▶ WHAT THE TASK ASKS: List the lines of this listing that hold the word "placed".

▶ DATA RECORDS:
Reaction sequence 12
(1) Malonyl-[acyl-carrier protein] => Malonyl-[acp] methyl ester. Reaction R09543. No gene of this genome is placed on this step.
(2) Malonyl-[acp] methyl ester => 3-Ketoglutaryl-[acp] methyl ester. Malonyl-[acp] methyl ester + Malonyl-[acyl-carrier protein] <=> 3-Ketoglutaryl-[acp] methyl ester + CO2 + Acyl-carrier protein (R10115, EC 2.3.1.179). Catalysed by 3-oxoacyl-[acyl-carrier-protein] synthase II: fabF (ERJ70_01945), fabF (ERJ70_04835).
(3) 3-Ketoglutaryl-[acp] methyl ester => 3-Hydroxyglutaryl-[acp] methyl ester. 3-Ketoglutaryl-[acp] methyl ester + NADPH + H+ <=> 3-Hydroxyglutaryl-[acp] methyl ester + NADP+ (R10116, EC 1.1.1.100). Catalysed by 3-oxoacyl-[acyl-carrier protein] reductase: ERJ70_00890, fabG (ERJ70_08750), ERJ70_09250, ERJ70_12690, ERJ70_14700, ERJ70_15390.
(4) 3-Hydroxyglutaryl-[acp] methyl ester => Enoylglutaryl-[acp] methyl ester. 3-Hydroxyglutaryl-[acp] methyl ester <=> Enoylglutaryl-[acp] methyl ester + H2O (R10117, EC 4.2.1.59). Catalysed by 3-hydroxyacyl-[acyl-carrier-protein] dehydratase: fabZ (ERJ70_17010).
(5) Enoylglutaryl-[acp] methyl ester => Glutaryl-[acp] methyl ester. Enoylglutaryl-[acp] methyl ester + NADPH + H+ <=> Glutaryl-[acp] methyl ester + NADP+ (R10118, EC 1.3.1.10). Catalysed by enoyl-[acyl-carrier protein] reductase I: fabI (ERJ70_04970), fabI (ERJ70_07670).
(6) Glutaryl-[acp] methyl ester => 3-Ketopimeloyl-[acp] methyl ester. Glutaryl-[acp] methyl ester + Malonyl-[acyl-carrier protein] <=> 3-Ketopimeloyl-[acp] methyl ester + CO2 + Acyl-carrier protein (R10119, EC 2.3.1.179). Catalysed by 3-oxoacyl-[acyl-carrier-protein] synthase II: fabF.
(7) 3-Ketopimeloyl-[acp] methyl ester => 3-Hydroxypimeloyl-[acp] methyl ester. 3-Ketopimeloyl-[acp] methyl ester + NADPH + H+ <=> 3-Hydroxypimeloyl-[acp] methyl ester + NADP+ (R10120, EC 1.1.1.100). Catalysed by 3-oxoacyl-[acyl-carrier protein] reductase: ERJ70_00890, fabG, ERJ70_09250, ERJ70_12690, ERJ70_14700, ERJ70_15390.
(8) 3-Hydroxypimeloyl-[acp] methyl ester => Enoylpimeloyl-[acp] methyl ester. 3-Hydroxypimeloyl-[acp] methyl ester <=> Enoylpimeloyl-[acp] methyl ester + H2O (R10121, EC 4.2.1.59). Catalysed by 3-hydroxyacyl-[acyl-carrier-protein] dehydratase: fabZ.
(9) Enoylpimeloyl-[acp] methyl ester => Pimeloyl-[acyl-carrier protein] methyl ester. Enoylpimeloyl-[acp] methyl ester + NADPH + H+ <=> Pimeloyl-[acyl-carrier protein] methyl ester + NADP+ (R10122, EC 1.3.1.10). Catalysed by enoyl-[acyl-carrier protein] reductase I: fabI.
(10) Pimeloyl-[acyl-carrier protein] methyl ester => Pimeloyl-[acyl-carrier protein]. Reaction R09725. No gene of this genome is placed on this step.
---
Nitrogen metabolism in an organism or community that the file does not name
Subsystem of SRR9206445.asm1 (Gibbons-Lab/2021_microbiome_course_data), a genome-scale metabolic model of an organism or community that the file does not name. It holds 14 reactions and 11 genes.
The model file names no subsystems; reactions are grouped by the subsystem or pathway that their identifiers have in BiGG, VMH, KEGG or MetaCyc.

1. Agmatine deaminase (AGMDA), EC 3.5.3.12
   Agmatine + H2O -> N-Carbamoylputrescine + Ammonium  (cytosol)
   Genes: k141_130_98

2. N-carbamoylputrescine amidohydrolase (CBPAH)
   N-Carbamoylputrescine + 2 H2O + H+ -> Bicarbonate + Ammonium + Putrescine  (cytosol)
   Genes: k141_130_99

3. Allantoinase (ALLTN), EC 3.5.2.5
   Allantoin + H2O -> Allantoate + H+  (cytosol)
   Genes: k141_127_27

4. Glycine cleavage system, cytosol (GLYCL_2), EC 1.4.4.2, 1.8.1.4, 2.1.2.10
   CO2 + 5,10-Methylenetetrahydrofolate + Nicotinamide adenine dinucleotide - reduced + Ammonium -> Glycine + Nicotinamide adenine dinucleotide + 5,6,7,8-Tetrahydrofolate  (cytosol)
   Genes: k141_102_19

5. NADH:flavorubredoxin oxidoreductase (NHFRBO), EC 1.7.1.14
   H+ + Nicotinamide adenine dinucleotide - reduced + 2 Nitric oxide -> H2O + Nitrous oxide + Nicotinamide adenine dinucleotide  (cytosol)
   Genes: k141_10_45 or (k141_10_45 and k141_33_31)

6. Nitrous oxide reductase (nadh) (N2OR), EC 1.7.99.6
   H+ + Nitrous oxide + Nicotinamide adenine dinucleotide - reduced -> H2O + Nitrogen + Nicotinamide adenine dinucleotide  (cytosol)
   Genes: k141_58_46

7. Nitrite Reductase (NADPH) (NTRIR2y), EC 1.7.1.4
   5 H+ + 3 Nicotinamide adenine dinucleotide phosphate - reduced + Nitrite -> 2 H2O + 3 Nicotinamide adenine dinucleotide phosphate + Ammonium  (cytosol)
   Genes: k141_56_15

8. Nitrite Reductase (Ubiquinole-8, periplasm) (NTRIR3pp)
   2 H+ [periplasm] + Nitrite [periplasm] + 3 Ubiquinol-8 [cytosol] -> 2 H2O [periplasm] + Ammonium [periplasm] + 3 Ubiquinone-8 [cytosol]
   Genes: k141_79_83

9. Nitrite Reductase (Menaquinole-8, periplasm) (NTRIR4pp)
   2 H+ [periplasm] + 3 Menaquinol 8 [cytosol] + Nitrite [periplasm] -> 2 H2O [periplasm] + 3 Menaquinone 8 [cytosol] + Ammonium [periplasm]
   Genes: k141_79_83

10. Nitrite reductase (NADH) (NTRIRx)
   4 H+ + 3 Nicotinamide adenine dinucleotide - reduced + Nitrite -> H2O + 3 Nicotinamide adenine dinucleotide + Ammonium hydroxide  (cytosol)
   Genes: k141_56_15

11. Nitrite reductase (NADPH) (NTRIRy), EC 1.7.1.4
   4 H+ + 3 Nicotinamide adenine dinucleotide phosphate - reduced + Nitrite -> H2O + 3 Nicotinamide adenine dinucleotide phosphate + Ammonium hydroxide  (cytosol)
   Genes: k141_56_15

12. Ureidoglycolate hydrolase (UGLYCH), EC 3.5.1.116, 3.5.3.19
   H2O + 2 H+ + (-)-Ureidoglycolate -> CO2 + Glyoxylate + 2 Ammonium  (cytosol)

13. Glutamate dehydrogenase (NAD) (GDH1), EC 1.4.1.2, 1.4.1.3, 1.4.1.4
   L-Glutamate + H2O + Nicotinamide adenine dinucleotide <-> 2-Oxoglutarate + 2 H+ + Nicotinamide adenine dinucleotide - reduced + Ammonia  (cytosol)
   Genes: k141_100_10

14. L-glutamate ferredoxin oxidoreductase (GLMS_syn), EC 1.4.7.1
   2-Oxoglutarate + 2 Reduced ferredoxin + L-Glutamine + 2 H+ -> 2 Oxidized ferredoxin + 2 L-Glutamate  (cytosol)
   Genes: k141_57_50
* * *
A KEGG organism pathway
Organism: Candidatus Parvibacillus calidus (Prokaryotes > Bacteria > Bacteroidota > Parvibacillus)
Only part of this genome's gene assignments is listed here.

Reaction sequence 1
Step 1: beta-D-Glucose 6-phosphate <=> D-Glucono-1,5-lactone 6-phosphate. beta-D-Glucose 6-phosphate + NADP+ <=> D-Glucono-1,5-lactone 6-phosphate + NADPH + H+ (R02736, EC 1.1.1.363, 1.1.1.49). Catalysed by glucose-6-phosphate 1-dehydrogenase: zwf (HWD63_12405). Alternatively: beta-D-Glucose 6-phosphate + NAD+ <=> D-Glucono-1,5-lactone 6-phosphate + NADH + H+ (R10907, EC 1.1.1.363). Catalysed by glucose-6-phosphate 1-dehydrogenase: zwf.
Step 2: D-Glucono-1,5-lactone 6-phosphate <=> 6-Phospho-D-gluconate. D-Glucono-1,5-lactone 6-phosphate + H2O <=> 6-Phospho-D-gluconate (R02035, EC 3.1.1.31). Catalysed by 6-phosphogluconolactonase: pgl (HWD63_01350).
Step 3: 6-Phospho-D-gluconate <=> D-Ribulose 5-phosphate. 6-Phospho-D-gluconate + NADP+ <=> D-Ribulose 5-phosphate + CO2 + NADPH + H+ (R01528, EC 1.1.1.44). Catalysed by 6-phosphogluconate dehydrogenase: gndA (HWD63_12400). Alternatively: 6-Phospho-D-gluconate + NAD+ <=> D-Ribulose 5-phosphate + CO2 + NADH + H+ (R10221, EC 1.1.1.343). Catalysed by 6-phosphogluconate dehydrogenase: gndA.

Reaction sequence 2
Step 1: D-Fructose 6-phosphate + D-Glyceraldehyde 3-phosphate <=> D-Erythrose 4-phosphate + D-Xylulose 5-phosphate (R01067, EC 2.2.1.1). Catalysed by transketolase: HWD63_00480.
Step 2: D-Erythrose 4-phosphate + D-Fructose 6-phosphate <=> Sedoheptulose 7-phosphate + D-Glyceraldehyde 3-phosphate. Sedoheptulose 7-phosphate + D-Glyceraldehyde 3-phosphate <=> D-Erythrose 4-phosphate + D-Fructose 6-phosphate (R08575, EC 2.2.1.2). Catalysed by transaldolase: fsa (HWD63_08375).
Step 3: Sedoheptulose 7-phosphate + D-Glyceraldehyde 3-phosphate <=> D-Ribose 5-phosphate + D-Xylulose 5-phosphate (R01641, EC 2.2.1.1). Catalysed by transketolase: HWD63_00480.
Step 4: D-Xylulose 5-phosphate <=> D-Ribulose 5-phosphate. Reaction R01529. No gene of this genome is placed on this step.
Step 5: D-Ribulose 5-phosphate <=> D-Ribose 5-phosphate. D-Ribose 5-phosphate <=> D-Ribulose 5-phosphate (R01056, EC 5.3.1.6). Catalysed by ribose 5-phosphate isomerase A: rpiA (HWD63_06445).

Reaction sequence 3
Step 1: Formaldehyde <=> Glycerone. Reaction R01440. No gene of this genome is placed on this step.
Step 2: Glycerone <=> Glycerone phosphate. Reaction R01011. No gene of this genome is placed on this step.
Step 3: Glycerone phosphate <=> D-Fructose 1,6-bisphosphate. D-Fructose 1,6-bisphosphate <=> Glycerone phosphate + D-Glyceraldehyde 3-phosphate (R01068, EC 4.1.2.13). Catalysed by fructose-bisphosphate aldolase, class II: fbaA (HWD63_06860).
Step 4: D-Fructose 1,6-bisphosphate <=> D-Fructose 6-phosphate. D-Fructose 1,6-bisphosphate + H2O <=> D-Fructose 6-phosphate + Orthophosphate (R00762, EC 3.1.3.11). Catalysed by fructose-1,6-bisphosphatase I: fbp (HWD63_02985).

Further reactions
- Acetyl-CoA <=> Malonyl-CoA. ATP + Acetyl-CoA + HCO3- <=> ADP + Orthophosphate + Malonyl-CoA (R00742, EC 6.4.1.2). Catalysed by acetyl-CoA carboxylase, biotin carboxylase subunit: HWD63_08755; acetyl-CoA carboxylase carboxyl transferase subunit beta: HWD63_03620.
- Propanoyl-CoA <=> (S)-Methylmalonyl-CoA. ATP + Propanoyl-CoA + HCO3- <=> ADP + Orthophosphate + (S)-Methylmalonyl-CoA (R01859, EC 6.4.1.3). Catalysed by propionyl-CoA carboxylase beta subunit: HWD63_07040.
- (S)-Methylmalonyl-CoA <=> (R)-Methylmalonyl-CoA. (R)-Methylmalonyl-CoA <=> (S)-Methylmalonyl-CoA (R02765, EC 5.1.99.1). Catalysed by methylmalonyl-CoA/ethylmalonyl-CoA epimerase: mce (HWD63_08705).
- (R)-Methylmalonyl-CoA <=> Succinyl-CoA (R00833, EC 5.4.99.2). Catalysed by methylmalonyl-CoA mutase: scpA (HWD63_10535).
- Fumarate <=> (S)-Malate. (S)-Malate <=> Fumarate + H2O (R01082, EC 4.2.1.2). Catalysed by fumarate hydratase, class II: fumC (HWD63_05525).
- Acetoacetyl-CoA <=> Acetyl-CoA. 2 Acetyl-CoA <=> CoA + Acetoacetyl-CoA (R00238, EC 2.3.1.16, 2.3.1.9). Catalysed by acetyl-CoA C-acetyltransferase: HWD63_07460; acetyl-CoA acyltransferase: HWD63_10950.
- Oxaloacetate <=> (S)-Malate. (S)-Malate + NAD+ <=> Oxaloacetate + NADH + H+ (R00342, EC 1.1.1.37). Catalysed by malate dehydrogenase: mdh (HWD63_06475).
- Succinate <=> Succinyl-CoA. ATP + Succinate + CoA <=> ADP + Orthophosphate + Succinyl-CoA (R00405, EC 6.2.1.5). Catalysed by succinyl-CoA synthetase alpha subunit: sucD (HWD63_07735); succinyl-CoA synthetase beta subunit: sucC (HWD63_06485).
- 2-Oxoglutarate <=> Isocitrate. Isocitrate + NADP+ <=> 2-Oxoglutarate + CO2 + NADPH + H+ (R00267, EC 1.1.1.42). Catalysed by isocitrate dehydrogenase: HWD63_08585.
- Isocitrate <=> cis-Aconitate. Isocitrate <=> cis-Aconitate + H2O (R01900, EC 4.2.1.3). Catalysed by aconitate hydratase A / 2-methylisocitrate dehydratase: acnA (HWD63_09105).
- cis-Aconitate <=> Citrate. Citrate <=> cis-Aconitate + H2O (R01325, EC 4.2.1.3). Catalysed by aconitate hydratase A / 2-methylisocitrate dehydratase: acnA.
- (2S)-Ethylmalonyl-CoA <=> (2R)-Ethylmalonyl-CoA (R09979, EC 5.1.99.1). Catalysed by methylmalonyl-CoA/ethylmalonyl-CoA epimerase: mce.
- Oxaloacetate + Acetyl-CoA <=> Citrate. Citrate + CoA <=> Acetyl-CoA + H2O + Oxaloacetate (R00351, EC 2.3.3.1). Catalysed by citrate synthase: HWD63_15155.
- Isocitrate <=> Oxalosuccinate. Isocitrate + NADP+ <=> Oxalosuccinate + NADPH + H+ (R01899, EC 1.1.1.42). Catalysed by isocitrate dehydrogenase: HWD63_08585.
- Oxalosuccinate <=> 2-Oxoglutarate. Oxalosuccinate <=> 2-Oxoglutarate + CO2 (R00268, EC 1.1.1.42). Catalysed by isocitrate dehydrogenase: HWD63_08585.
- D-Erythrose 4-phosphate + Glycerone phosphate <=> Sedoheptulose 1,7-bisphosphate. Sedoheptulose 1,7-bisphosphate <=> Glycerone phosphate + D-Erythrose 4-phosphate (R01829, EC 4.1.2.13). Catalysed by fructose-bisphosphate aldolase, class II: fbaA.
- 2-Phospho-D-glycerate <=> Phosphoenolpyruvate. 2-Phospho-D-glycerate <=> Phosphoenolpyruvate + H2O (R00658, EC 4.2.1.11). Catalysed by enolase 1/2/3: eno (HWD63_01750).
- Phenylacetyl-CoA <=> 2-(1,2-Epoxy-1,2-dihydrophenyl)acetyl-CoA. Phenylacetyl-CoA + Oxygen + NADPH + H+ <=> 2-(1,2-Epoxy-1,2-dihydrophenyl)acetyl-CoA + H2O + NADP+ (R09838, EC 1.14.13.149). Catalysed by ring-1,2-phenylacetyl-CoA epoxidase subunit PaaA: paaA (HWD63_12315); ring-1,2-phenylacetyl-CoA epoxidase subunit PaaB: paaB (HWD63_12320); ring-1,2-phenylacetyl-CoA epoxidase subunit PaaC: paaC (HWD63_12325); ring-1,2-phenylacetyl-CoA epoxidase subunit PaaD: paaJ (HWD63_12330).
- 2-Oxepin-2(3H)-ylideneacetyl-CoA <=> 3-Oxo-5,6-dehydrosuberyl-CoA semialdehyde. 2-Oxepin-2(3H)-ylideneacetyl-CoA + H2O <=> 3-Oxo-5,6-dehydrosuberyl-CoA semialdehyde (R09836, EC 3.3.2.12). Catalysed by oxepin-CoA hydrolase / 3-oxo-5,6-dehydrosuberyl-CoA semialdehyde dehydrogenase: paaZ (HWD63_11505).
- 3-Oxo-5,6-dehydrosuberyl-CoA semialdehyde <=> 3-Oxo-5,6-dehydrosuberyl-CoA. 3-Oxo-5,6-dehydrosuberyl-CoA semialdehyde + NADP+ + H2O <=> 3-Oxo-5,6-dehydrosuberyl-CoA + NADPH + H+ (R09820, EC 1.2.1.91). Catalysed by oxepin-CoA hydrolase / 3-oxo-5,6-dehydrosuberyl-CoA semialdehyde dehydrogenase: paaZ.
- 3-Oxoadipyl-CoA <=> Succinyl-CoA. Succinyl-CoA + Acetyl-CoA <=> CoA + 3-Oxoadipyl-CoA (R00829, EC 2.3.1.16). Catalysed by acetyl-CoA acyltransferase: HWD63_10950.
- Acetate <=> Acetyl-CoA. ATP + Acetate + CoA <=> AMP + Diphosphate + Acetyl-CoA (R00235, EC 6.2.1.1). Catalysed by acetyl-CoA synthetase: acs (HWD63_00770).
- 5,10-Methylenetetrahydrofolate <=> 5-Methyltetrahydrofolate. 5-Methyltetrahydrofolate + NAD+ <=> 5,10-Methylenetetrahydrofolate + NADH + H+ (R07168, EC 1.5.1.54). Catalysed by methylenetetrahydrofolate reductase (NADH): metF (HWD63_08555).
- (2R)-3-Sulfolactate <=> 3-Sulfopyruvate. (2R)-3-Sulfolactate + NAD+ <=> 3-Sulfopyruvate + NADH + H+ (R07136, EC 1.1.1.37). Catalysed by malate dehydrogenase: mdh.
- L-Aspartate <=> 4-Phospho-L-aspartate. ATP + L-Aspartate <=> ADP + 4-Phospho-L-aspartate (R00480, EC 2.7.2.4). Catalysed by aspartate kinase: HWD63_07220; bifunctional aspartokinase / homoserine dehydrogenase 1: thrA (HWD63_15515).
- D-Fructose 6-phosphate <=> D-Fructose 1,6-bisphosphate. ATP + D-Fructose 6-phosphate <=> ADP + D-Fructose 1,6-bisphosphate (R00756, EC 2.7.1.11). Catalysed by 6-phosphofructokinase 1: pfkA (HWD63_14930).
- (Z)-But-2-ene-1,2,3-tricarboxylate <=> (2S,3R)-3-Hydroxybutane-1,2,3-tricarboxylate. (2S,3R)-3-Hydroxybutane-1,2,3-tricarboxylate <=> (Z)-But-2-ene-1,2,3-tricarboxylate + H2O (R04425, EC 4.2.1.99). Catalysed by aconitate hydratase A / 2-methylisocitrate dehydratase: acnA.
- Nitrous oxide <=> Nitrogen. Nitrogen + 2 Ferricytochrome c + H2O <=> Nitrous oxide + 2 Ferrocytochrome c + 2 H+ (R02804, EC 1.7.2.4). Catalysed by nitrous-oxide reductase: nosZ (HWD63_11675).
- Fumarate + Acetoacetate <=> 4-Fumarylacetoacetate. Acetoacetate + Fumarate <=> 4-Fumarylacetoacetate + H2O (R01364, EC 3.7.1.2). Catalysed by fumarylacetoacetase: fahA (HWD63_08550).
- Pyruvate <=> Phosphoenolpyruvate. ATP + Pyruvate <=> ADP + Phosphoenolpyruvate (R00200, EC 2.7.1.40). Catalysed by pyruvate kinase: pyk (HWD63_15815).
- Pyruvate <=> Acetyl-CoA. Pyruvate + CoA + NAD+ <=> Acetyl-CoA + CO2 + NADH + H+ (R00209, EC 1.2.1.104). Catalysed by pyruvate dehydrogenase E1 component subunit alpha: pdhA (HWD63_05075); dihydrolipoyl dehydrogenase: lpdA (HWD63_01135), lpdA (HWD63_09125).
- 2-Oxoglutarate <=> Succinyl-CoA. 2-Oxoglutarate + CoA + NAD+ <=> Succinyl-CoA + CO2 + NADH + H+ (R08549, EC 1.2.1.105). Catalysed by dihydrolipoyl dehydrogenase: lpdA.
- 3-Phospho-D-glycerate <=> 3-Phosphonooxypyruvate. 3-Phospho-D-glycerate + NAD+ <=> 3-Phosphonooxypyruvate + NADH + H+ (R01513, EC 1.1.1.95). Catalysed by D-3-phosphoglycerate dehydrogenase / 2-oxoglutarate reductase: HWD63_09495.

▶ EXPECTED ANSWER:
(1) Malonyl-[acyl-carrier protein] => Malonyl-[acp] methyl ester. Reaction R09543. No gene of this genome is placed on this step.
(10) Pimeloyl-[acyl-carrier protein] methyl ester => Pimeloyl-[acyl-carrier protein]. Reaction R09725. No gene of this genome is placed on this step.
Step 4: D-Xylulose 5-phosphate <=> D-Ribulose 5-phosphate. Reaction R01529. No gene of this genome is placed on this step.
Step 1: Formaldehyde <=> Glycerone. Reaction R01440. No gene of this genome is placed on this step.
Step 2: Glycerone <=> Glycerone phosphate. Reaction R01011. No gene of this genome is placed on this step.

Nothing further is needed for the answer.